EXERCISE GOAL.
Go through the lines below, tally those that include the word "xlsx", and give only the tally.

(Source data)

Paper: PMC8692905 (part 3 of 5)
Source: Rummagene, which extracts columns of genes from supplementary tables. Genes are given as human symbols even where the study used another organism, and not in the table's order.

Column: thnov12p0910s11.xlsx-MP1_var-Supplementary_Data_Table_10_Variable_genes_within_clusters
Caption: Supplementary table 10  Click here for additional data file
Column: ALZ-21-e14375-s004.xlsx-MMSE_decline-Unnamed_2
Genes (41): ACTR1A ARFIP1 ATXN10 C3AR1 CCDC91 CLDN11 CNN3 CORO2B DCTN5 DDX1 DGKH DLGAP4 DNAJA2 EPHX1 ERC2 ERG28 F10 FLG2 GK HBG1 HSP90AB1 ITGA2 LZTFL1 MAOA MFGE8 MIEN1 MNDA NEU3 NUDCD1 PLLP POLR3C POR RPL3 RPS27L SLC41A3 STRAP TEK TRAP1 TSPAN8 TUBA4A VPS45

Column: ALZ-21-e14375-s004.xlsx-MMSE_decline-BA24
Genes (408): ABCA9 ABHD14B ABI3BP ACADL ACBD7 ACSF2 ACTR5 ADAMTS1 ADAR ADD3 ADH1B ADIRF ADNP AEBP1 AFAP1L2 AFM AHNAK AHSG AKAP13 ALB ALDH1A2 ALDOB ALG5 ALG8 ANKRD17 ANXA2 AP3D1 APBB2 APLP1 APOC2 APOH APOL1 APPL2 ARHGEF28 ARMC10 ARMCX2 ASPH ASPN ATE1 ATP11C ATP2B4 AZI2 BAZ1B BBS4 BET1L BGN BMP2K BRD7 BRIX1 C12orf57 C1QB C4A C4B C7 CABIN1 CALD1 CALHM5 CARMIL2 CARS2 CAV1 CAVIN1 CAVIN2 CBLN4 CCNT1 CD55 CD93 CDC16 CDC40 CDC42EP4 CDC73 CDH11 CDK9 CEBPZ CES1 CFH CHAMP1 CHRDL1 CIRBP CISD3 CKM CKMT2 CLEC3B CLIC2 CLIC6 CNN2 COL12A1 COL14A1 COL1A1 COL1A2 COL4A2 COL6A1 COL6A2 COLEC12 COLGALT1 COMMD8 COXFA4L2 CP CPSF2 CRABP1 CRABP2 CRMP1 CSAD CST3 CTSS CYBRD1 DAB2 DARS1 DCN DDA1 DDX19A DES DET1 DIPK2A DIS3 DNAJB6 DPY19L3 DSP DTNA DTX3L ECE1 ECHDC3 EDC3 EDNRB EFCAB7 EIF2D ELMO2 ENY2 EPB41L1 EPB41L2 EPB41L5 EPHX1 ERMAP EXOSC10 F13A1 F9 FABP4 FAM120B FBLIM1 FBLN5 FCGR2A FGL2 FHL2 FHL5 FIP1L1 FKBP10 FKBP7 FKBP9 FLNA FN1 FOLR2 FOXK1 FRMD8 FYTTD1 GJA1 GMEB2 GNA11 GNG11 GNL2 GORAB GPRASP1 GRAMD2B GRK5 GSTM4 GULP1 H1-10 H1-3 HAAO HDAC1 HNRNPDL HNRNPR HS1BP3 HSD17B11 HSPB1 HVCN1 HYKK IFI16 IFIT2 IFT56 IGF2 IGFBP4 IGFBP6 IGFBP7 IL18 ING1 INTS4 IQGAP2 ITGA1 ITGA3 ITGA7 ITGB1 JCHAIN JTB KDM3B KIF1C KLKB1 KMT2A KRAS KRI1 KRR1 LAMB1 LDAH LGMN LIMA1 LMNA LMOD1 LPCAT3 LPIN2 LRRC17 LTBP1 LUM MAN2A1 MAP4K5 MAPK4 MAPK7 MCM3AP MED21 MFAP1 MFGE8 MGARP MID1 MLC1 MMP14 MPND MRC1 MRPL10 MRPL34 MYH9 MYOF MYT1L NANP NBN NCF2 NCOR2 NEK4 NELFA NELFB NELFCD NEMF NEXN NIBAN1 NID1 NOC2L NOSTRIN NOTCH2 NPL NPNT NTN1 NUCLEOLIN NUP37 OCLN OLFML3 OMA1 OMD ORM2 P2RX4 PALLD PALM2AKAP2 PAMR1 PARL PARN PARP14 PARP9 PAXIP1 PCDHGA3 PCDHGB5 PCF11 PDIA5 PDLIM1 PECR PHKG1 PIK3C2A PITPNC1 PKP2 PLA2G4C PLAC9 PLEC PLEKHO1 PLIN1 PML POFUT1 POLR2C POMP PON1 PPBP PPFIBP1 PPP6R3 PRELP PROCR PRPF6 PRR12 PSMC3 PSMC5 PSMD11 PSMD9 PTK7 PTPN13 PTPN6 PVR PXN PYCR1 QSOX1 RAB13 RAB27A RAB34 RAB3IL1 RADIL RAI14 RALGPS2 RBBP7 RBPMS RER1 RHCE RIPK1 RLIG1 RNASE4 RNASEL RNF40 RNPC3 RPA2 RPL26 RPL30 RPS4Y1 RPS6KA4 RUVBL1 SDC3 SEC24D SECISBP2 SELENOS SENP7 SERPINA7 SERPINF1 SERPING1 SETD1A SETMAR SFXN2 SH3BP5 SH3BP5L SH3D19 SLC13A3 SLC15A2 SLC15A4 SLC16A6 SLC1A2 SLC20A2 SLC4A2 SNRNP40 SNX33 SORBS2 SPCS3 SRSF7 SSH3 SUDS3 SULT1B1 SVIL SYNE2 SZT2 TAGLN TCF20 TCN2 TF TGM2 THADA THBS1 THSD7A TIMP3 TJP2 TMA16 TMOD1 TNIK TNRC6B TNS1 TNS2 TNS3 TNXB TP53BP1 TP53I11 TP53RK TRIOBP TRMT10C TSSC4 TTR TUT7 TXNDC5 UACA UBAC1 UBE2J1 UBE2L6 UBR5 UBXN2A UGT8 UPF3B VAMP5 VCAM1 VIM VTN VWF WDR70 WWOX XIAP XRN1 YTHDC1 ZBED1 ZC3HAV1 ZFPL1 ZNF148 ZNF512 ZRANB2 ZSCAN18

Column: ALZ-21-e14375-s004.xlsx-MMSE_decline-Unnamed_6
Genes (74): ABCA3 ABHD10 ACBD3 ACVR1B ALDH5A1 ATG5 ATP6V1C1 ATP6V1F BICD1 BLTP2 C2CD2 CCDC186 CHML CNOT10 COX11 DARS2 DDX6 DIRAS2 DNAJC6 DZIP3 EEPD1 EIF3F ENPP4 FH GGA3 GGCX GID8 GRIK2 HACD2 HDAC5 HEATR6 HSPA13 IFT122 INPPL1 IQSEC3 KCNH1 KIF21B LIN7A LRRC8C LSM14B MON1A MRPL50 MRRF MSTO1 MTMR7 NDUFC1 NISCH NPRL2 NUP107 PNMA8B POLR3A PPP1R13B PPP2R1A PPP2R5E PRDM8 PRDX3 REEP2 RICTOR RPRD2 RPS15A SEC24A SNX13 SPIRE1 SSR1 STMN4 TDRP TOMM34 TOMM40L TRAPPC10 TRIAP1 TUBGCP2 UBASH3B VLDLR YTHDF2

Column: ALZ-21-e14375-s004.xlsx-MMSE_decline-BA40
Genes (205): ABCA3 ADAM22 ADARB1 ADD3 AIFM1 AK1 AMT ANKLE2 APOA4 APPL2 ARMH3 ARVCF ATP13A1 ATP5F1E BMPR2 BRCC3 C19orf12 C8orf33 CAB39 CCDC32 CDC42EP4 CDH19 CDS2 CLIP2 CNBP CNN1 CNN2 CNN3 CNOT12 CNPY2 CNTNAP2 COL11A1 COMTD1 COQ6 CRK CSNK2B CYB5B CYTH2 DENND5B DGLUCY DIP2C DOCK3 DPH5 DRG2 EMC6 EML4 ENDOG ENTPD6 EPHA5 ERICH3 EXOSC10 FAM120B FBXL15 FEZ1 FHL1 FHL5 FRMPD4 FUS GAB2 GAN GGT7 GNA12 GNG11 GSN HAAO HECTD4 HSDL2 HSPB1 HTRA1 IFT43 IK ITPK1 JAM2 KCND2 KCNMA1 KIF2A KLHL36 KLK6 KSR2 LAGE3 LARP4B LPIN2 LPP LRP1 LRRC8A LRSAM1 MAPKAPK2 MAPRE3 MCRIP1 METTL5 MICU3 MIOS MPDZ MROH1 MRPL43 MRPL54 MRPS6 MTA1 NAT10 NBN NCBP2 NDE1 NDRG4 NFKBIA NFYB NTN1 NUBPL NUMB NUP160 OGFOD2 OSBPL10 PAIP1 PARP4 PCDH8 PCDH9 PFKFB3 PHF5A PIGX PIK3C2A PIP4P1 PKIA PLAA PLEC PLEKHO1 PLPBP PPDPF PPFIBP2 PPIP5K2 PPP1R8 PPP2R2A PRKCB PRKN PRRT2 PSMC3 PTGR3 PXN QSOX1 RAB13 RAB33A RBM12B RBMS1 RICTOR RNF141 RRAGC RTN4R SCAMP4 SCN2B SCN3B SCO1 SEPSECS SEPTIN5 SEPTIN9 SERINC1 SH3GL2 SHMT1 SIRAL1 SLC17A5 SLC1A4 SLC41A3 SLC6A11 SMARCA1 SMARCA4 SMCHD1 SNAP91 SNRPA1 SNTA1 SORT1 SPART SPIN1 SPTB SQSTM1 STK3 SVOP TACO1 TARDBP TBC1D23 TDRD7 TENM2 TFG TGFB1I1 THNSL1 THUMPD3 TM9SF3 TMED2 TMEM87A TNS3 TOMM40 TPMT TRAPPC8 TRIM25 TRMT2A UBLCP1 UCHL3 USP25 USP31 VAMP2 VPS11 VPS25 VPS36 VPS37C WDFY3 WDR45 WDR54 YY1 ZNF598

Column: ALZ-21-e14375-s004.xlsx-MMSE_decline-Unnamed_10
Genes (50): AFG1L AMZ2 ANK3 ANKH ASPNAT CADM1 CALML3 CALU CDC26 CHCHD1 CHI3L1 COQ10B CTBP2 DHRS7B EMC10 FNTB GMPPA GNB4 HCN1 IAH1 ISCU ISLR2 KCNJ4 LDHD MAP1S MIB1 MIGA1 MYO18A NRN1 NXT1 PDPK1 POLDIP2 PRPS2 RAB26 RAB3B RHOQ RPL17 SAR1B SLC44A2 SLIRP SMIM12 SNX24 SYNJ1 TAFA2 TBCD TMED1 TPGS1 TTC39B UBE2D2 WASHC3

WRITTEN SOLUTION.
6